In the field effort with Yale researchers, expected to begin in the third quarter of next year, the company intends to create a burial mound in the Nevada desert that’s seven yards high, three yards deep, and 58 yards long and across.

They plan to cover the biomass with a geotextile liner and then bury that under soil and a layer of native vegetation selected to absorb moisture. Given the region’s dry conditions, this will create a contained system that prevents “agents of decomposition from acting on the buried wood mass,” ensuring that the carbon stays in place for thousands of years, says Jimmy Voorhis, head of biomass utilization and policy at Kodama. 

Freiberg adds that they’ll also leave wood exposed at the site and create smaller side vaults designed in different ways. The teams will continue to monitor them and compare decomposition rates and any greenhouse-gas leakage for years. The teams expect to be able to extrapolate long-term carbon storage estimates from that data, along with other studies and experiments.

Burial costs

Other startups and research efforts are taking different approaches to the problem. 

The Australian company InterEarth believes that allowing trees to soak up salty groundwater before burying them will effectively pickle the wood, preserving it for extended periods.

The Carbon Lockdown Project, a public benefits corporation founded by University of Maryland professor Ning Zeng, has proposed creating pits that are lined with clay or other materials with low permeability.

In a paper this year, Zeng and a colleague also highlighted a number of other potential approaches, including storing biomass in frozen sites, underwater, or even in above-ground shelters. His earlier work found that harvesting and storing wood could potentially remove several billion tons of carbon dioxide a year at a cost of well below $100 a ton.

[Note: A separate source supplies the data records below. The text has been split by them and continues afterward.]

Pathway: Furfural degradation - Mesorhizobium ciceri CC1192
KEGG pathway mcic00365
Organism: Mesorhizobium ciceri CC1192 (Prokaryotes > Bacteria > Alphaproteobacteria > Mesorhizobium)
Class: Metabolism > Xenobiotics biodegradation and metabolism

Reactions:
Furfural => 2-Furoate. Furfural + H2O + Oxygen <=> 2-Furoate + Hydrogen peroxide (R10212). Catalysed by 5-(hydroxymethyl)furfural/furfural oxidase: A4R28_21725, A4R28_21785.
5-Hydroxymethyl-2-furaldehyde => 2,5-Furandicarboxylate. 5-Hydroxymethyl-2-furaldehyde + 3 Oxygen + 2 H2O <=> 2,5-Furandicarboxylate + 3 Hydrogen peroxide (R10858, EC 1.1.3.47). Catalysed by 5-(hydroxymethyl)furfural/furfural oxidase: A4R28_21725, A4R28_21785.
A KEGG organism pathway
Organism: Helicobacter pylori oki828 (Prokaryotes > Bacteria > Campylobacterota > Helicobacter)

## Reactions
  Phenylpyruvate <=> L-Phenylalanine. L-Phenylalanine + 2-Oxoglutarate <=> Phenylpyruvate + L-Glutamate (R00694, EC 2.6.1.1). Catalysed by aspartate aminotransferase: HPOKI828_03410.
  D-Phenylalanine => Phenylpyruvate. D-Phenylalanine + H2O + Quinone <=> Phenylpyruvate + Ammonia + Hydroquinone (R01374, EC 1.4.5.1). Catalysed by D-amino-acid dehydrogenase: HPOKI828_04775.
  2-Phenylacetamide => Phenylacetic acid. 2-Phenylacetamide + H2O <=> Phenylacetic acid + Ammonia (R02540, EC 3.5.1.4). Catalysed by amidase: amiE (HPOKI828_01580).

Name of this pathway: Phenylalanine metabolism - Helicobacter pylori oki828
KEGG pathway hpyh00360
Class: Metabolism > Amino acid metabolism
One subsystem of AGORA2 Campylobacter jejuni subsp jejuni 2008 894, a genome-scale metabolic model of Campylobacter jejuni subsp jejuni 2008 894, version 2.01: 15 reactions and 18 genes.

reaction | equation | compartment | EC | gene rule | PMID
Acetyl-CoA:carbon-dioxide ligase (ADP-forming) | Acetyl-CoA + Carboxybiotin-carboxyl-carrier protein → Holocarboxylase (biotin covalent bound to Lys residue of apoC) + Malonyl-CoA | cytosol | 6.4.1.2 | CJE146_RS00440 and CJE146_RS08350 | -
acetate kinase | Acetate + ATP ⇌ Acetyl phosphate + ADP | cytosol | 2.7.2.1 | WP_002893076.1 or CJE146_RS02055 | -
phosphotransacetylase | Acetyl-CoA + phosphate ⇌ Acetyl phosphate + CoA | cytosol | 2.3.1.8 | CJE146_RS02060 or WP_002893074.1 | -
(R)-Acetoin racemase | (R)-Acetoin ⇌ (S)-Acetoin | cytosol | - | WP_002859889.1 or CJE146_RS08320 | -
(S)-alpha-hydroxyglutarate dehydrogenase | NAD+ + (S)-2-Hydroxyglutarate ⇌ 2-Oxoglutarate + H+ + NADH | cytosol | - | WP_002891958.1 | -
alcohol dehydrogenase (glycerol) | D-Glyceraldehyde + H+ + NADH ⇌ Glycerol + NAD+ | cytosol | 1.1.1.1 | WP_002878272.1 or CJE146_RS02580 | -
D-Lactate Dehydrogenase | D-lactate + NAD+ ⇌ H+ + NADH + Pyruvate | cytosol | 1.1.1.28 | - | -
2-aceto-2-hydroxybutanoate synthase | 2-Oxobutanoate + H+ + Pyruvate → (S)-2-Aceto-2-hydroxybutanoate + CO2 | cytosol | 2.2.1.6 | WP_002852093.1 | -
4-hydroxy-2-oxohexanoate pyruvate-lyase (propanal-forming) | Propanal + Pyruvate ⇌ 4-Hydroxy-2-oxohexanoate | cytosol | - | CJE146_RS01450 | -
Pyruvate-flavodoxin oxidoreductase (EC 1.2.7.-) | Acetyl-CoA + CO2 + Reduced ferredoxin ⇌ CoA + Oxidized ferredoxin + H+ + Pyruvate | cytosol | 1.2.7.1 | CJE146_RS05425 | -
L-Lactate dehydrogenase, irreversible | 2 Ferricytochrome c + L-lactate → 2 Ferrocytochrome C + 2 H+ + Pyruvate | cytosol | - | CJE146_RS03430 or WP_002892794.1 | -
L-Lactate dehydrogenase (ubiquinone) | L-lactate + Ubiquinone-8 → Pyruvate + Ubiquinol-8 | cytosol | 1.1.2.3 | CJE146_RS03430 or WP_002892794.1 | -
L-Lactate dehydrogenase (menaquinone) | L-lactate + Menaquinone 8 → Menaquinol 8 + Pyruvate | cytosol | 1.1.2.3 | WP_002892794.1 or CJE146_RS03430 | -
Malic Enzyme (NADP) | L-malate + NADP+ → CO2 + NADPH + Pyruvate | cytosol | 1.1.1.40 | CJE146_RS04725 | -
phosphoenolpyruvate carboxylase | CO2 + H2O + Phosphoenolpyruvate → H+ + Oxaloacetate + phosphate | cytosol | 4.1.1.31 | CJE146_RS01420 | -

Subsystem: Pyruvate metabolism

But there are still many unknowns.

“We have to recognize that the science of wood harvesting and storage is still evolving,” says Daniel Sanchez, chief scientist for biomass carbon removal and storage at Carbon Direct, which evaluates carbon removal efforts and corporate climate plans. “Most importantly, our understanding of what drives or doesn’t drive decomposition of wood needs to be refined.”

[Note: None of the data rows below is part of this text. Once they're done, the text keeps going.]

[Further reactions]
Cobalt-sirohydrochlorin => Cobalt-factor III. Cobalt-sirohydrochlorin + S-Adenosyl-L-methionine <=> Cobalt-factor III + S-Adenosyl-L-homocysteine (R05808, EC 2.1.1.151). Catalysed by precorrin-2 C20-methyltransferase / precorrin-3B C17-methyltransferase: H7F38_21845.
Cobalt-precorrin 4 => Cobalt-precorrin 5A. Cobalt-precorrin 4 + S-Adenosyl-L-methionine <=> Cobalt-precorrin 5A + S-Adenosyl-L-homocysteine (R05810, EC 2.1.1.271). Catalysed by precorrin-4/cobalt-precorrin-4 C11-methyltransferase: H7F38_21810.
Cobalt-precorrin 6 => Cobalt-dihydro-precorrin 6. Cobalt-precorrin 6 + NADH + H+ <=> Cobalt-dihydro-precorrin 6 + NAD+ (R05812, EC 1.3.1.106). Catalysed by precorrin-6A/cobalt-precorrin-6A reductase: H7F38_21760.
Cobalt-dihydro-precorrin 6 => Cobalt-precorrin 7. Cobalt-dihydro-precorrin 6 + S-Adenosyl-L-methionine <=> Cobalt-precorrin 7 + S-Adenosyl-L-homocysteine + CO2 (R07774, EC 2.1.1.196). Catalysed by precorrin-6B C5,15-methyltransferase / cobalt-precorrin-6B C5,C15-methyltransferase: cbiE.
Cobalt-precorrin 7 => Cobalt-precorrin 8. Cobalt-precorrin 7 + S-Adenosyl-L-methionine <=> Cobalt-precorrin 8 + S-Adenosyl-L-homocysteine (R07775, EC 2.1.1.289). Catalysed by precorrin-6B C5,15-methyltransferase / cobalt-precorrin-6B C5,C15-methyltransferase: cbiE.
Cobalt-precorrin 8 <=> Cobyrinate (R05814, EC 5.4.99.60). Catalysed by precorrin-8X/cobalt-precorrin-8 methylmutase: H7F38_21850.
Cobyrinate => Cob(II)yrinate a,c diamide. Cobyrinate + 2 L-Glutamine + 2 ATP + 2 H2O <=> Cob(II)yrinate a,c diamide + 2 L-Glutamate + 2 ADP + 2 Orthophosphate (R05815, EC 6.3.5.11). Catalysed by cobyrinic acid a,c-diamide synthase: H7F38_21790.
Malonyl-[acp] methyl ester => 3-Ketoglutaryl-[acp] methyl ester. Malonyl-[acp] methyl ester + Malonyl-[acyl-carrier protein] <=> 3-Ketoglutaryl-[acp] methyl ester + CO2 + Acyl-carrier protein (R10115, EC 2.3.1.179). Catalysed by 3-oxoacyl-[acyl-carrier-protein] synthase II: H7F38_18525.
3-Ketoglutaryl-[acp] methyl ester => 3-Hydroxyglutaryl-[acp] methyl ester. 3-Ketoglutaryl-[acp] methyl ester + NADPH + H+ <=> 3-Hydroxyglutaryl-[acp] methyl ester + NADP+ (R10116, EC 1.1.1.100). Catalysed by 3-oxoacyl-[acyl-carrier protein] reductase: H7F38_05200, H7F38_07995, H7F38_13190, H7F38_18810.
Glutaryl-[acp] methyl ester => 3-Ketopimeloyl-[acp] methyl ester. Glutaryl-[acp] methyl ester + Malonyl-[acyl-carrier protein] <=> 3-Ketopimeloyl-[acp] methyl ester + CO2 + Acyl-carrier protein (R10119, EC 2.3.1.179). Catalysed by 3-oxoacyl-[acyl-carrier-protein] synthase II: H7F38_18525.
3-Ketopimeloyl-[acp] methyl ester => 3-Hydroxypimeloyl-[acp] methyl ester. 3-Ketopimeloyl-[acp] methyl ester + NADPH + H+ <=> 3-Hydroxypimeloyl-[acp] methyl ester + NADP+ (R10120, EC 1.1.1.100). Catalysed by 3-oxoacyl-[acyl-carrier protein] reductase: H7F38_05200, H7F38_07995, H7F38_13190, H7F38_18810.
2-Methoxy-6-all-trans-polyprenyl-1,4-benzoquinol => 5-Methoxy-2-methyl-3-(all-trans-polyprenyl)benzene-1,4-diol. S-Adenosyl-L-methionine + 2-Methoxy-6-all-trans-polyprenyl-1,4-benzoquinol <=> S-Adenosyl-L-homocysteine + 5-Methoxy-2-methyl-3-(all-trans-polyprenyl)benzene-1,4-diol (R09737, EC 2.1.1.201). Catalysed by demethylmenaquinone methyltransferase / 2-methoxy-6-polyprenyl-1,4-benzoquinol methylase: H7F38_09250.
D-Fructose 6-phosphate => D-Mannose 6-phosphate. D-Mannose 6-phosphate <=> D-Fructose 6-phosphate (R00772, EC 5.3.1.8). Catalysed by mannose-6-phosphate isomerase: H7F38_02375, manA (H7F38_11420).
D-Mannose 1-phosphate => GDP-mannose. GTP + D-Mannose 1-phosphate <=> Diphosphate + GDP-mannose (R00885, EC 2.7.7.13). Catalysed by mannose-1-phosphate guanylyltransferase: H7F38_11370.
D-Glucose 1-phosphate => UDP-glucose. UTP + D-Glucose 1-phosphate <=> Diphosphate + UDP-glucose (R00289, EC 2.7.7.9). Catalysed by UTP--glucose-1-phosphate uridylyltransferase: H7F38_12465.
UDP-glucose => UDP-glucuronate. UDP-glucose + H2O + 2 NAD+ <=> UDP-glucuronate + 2 NADH + 2 H+ (R00286, EC 1.1.1.22). Catalysed by UDPglucose 6-dehydrogenase: H7F38_02600, H7F38_06080, H7F38_23350.
2-Oxo-3-hydroxy-4-phosphobutanoate <=> O-Phospho-4-hydroxy-L-threonine. O-Phospho-4-hydroxy-L-threonine + 2-Oxoglutarate <=> 2-Oxo-3-hydroxy-4-phosphobutanoate + L-Glutamate (R05085, EC 2.6.1.52). Catalysed by phosphoserine aminotransferase: H7F38_24585.
Pyridoxine phosphate => Pyridoxal phosphate. Pyridoxine phosphate + Oxygen <=> Hydrogen peroxide + Pyridoxal phosphate (R00278, EC 1.4.3.5). Catalysed by pyridoxamine 5'-phosphate oxidase: pdxH (H7F38_24575), H7F38_24850.
(2S)-2-Phospholactate => (2S)-Lactyl-2-diphospho-5'-guanosine. (2S)-2-Phospholactate + GTP <=> (2S)-Lactyl-2-diphospho-5'-guanosine + Diphosphate (R09397, EC 2.7.7.68). Catalysed by 2-phospho-L-lactate/phosphoenolpyruvate guanylyltransferase: cofC (H7F38_13275).
(2S)-Lactyl-2-diphospho-5'-guanosine + 7,8-Didemethyl-8-hydroxy-5-deazariboflavin => Coenzyme F420-0. 7,8-Didemethyl-8-hydroxy-5-deazariboflavin + (2S)-Lactyl-2-diphospho-5'-guanosine <=> Coenzyme F420-0 + GMP (R09398, EC 2.7.8.28). Catalysed by LPPG:FO 2-phospho-L-lactate transferase: H7F38_11385.
6-Amino-6-deoxyfutalosine => Futalosine. 6-Amino-6-deoxyfutalosine + H2O <=> Futalosine + Ammonia (R10695, EC 3.5.4.40). Catalysed by aminodeoxyfutalosine deaminase: H7F38_18555.
3-Aminopropanal => beta-Alanine. 3-Aminopropanal + NAD+ + H2O <=> beta-Alanine + NADH + H+ (R00904, EC 1.2.1.3). Catalysed by aldehyde dehydrogenase (NAD+): H7F38_01075, H7F38_10930, H7F38_18615.
D-Ribose 5-phosphate + D-Glyceraldehyde 3-phosphate + L-Glutamine => Pyridoxal phosphate. D-Ribose 5-phosphate + D-Glyceraldehyde 3-phosphate + L-Glutamine <=> Pyridoxal phosphate + L-Glutamate + 3 H2O + Orthophosphate (R10089, EC 4.3.3.6). Catalysed by pyridoxal 5'-phosphate synthase pdxS subunit: pdxS (H7F38_17590); pyridoxal 5'-phosphate synthase pdxT subunit: pdxT (H7F38_17585).
Chorismate => 4-Amino-4-deoxychorismate. Chorismate + L-Glutamine <=> 4-Amino-4-deoxychorismate + L-Glutamate (R01716, EC 2.6.1.85). Catalysed by para-aminobenzoate synthetase component II: H7F38_04540; para-aminobenzoate synthetase component I: H7F38_11260.
4-Amino-4-deoxychorismate => 4-Aminobenzoate. 4-Amino-4-deoxychorismate <=> 4-Aminobenzoate + Pyruvate (R05553, EC 4.1.3.38). Catalysed by 4-amino-4-deoxychorismate lyase: H7F38_00470.
Phylloquinone => Phylloquinol. Phylloquinone + NADH + H+ <=> Phylloquinol + NAD+ (R03816, EC 1.6.5.2). Catalysed by NAD(P)H dehydrogenase (quinone): H7F38_14700, H7F38_23145.
Heme => Heme O. Heme + H2O + trans,trans-Farnesyl diphosphate <=> Heme O + Diphosphate (R07411, EC 2.5.1.141). Catalysed by heme o synthase: H7F38_17530.
Heme O => Heme A. Heme O + H2O + 2 Acceptor <=> Heme A + 2 Reduced acceptor (R07412, EC 1.17.99.9). Catalysed by heme a synthase: H7F38_17520.
GTP => 7,8-Dihydroneopterin 3'-triphosphate. GTP + H2O <=> 7,8-Dihydroneopterin 3'-triphosphate + Formate (R00424, EC 3.5.4.16). Catalysed by GTP cyclohydrolase IA: folE (H7F38_08935).
4-Methyl-5-(2-phosphooxyethyl)thiazole + 4-Amino-5-hydroxymethyl-2-methylpyrimidine diphosphate => Thiamin monophosphate. 4-Amino-5-hydroxymethyl-2-methylpyrimidine diphosphate + 4-Methyl-5-(2-phosphooxyethyl)thiazole <=> Diphosphate + Thiamin monophosphate (R03223, EC 2.5.1.3). Catalysed by thiamine-phosphate pyrophosphorylase: thiE.
Menaquinone => Menaquinol. Menaquinone + H+ + NADH <=> Menaquinol + NAD+ (R02964, EC 1.6.5.2). Catalysed by NAD(P)H dehydrogenase (quinone): H7F38_14700, H7F38_23145.
NAD+ => NADP+. ATP + NAD+ <=> ADP + NADP+ (R00104, EC 2.7.1.23). Catalysed by NAD+ kinase: H7F38_12295.
Dihydrofolate <=> Folate. Dihydrofolate + NAD+ <=> Folate + NADH + H+ (R02235, EC 1.5.1.3). Catalysed by dihydrofolate reductase: H7F38_16725.
Folate => Tetrahydrofolate. Tetrahydrofolate + 2 NAD+ <=> Folate + 2 NADH + 2 H+ (R00937, EC 1.5.1.3). Catalysed by dihydrofolate reductase: H7F38_16725.
Tetrahydrofolate <=> THF-L-glutamate. ATP + Tetrahydrofolate + L-Glutamate <=> ADP + Orthophosphate + THF-L-glutamate (R00942, EC 6.3.2.17). Catalysed by dihydrofolate synthase / folylpolyglutamate synthase: H7F38_21545.
Folate => Tetrahydrofolate. Tetrahydrofolate + 2 NADP+ <=> Folate + 2 NADPH + 2 H+ (R00940, EC 1.5.1.3). Catalysed by dihydrofolate reductase: H7F38_16725.
Dihydrofolate <=> Folate. Dihydrofolate + NADP+ <=> Folate + NADPH + H+ (R02236, EC 1.5.1.3). Catalysed by dihydrofolate reductase: H7F38_16725.
4-Amino-5-hydroxymethyl-2-methylpyrimidine => 4-Amino-2-methyl-5-(phosphooxymethyl)pyrimidine. ATP + 4-Amino-5-hydroxymethyl-2-methylpyrimidine <=> ADP + 4-Amino-2-methyl-5-(phosphooxymethyl)pyrimidine (R03471, EC 2.7.1.49). Catalysed by hydroxymethylpyrimidine/phosphomethylpyrimidine kinase: thiD.
5-(2-Hydroxyethyl)-4-methylthiazole => 4-Methyl-5-(2-phosphooxyethyl)thiazole. ATP + 5-(2-Hydroxyethyl)-4-methylthiazole <=> ADP + 4-Methyl-5-(2-phosphooxyethyl)thiazole (R04448, EC 2.7.1.50). Catalysed by hydroxyethylthiazole kinase: thiM (H7F38_06915).
Enzyme N6-(dihydrolipoyl)lysine <=> Enzyme N6-(lipoyl)lysine. Enzyme N6-(dihydrolipoyl)lysine + NAD+ <=> Enzyme N6-(lipoyl)lysine + NADH + H+ (R07618, EC 1.8.1.4). Catalysed by dihydrolipoyl dehydrogenase: lpdA (H7F38_20150).
Pyridoxal <=> Pyridoxal phosphate. ATP + Pyridoxal <=> ADP + Pyridoxal phosphate (R00174, EC 2.7.1.35). Catalysed by pyridoxine kinase: pdxY (H7F38_05930).
L-Methionine => S-Adenosyl-L-methionine. Orthophosphate + Diphosphate + S-Adenosyl-L-methionine <=> ATP + L-Methionine + H2O (R00177, EC 2.5.1.6). Catalysed by S-adenosylmethionine synthetase: H7F38_11450.
Nicotinamide => Nicotinate. Nicotinamide + H2O <=> Nicotinate + Ammonia (R01268, EC 3.5.1.19). Catalysed by nicotinamidase/pyrazinamidase: H7F38_20725.
Nicotinate => Nicotinate D-ribonucleotide. Nicotinate D-ribonucleotide + Diphosphate + ADP + Orthophosphate <=> Nicotinate + 5-Phospho-alpha-D-ribose 1-diphosphate + ATP + H2O + H+ (R01724, EC 6.3.4.21). Catalysed by nicotinate phosphoribosyltransferase: H7F38_20720.
Cob(I)alamin => Cobamide coenzyme. ATP + Cob(I)alamin <=> Triphosphate + Cobamide coenzyme (R01492, EC 2.5.1.17). Catalysed by cob(I)alamin adenosyltransferase: H7F38_18300; cob(I)alamin adenosyltransferase: cobO.
Pyridoxine <=> Pyridoxine phosphate. ATP + Pyridoxine <=> ADP + Pyridoxine phosphate (R01909, EC 2.7.1.35). Catalysed by pyridoxine kinase: pdxY.
L-Cysteine => [Enzyme]-S-sulfanylcysteine. [Enzyme]-cysteine + L-Cysteine <=> [Enzyme]-S-sulfanylcysteine + L-Alanine (R07460, EC 2.8.1.7). Catalysed by cysteine desulfurase: H7F38_22205.
Octanoic acid => [Lipoyl-carrier protein E2]-N6-octanoyl-L-lysine. ATP + Octanoic acid + Lipoyl-carrier protein E2 <=> [Lipoyl-carrier protein E2]-N6-octanoyl-L-lysine + AMP + Diphosphate (R12429, EC 6.3.1.20). Catalysed by lipoate---protein ligase: H7F38_06700.
7,8-Dihydrobiopterin => Tetrahydrobiopterin. Tetrahydrobiopterin + NADP+ <=> 7,8-Dihydrobiopterin + NADPH + H+ (R11765, EC 1.5.1.3). Catalysed by dihydrofolate reductase: H7F38_16725.
THF-polyglutamate <=> THF-polyglutamate. ATP + THF-polyglutamate(n) + L-Glutamate <=> ADP + Orthophosphate + THF-polyglutamate(n+1) (R04241, EC 6.3.2.17). Catalysed by dihydrofolate synthase / folylpolyglutamate synthase: H7F38_21545.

On top of that, residents and environmental groups are often opposed to forest thinning. Sawing down trees and removing them from the steep slopes of dense forests is a laborious and costly process that will be difficult to automate effectively. Hauling around bulky tree remains and digging big holes is also expensive and requires a lot of energy.

The climate emissions produced by removing, transporting, and burying wood will need to be carefully tallied and counted against the total carbon stored.

KODAMA SYSTEMS

Finally, there’s the question of acquiring the necessary waste biomass.

A 2020 study by Lawrence Livermore National Lab found plenty to go around for these sorts of purposes today, estimating that 56 million “bone dry” tons of waste biomass are produced each year just in California from agriculture, logging, fire prevention, and other activities. (Wood is about 50% carbon by mass.)

But demands for it are set to rise as startups like Kodama, Mote Hydrogen, and Charm all seek out these sources for various biomass-related carbon removal efforts and the world races to achieve ambitious climate targets.

There’s some risk that eventually all these efforts could create perverse incentives to remove more trees or agricultural material than necessary for fire prevention or healthy for ecosystems. After all, removing biomass also reduces the levels of nutrients that forests and farms get from rotting plants.

Kodama says it has done economic and carbon assessments for its full process. It’s confident that it can achieve costs below $100 a ton of carbon, and estimates that emissions from the pilot project will only reduce the net amount of carbon ultimately sequestered by about 15%.

Merritt Jenkins, the company’s cofounder and chief executive, says they plan to earn revenue from their forest thinning work, as well as by selling usable timber and carbon credits from its burial projects.

But Yale’s Freiberg stresses that the critical mission of the moment is to use that Stripe grant to help answer these “big scientific questions around burial biomass … and demonstrate that this is indeed a solution worth backing.”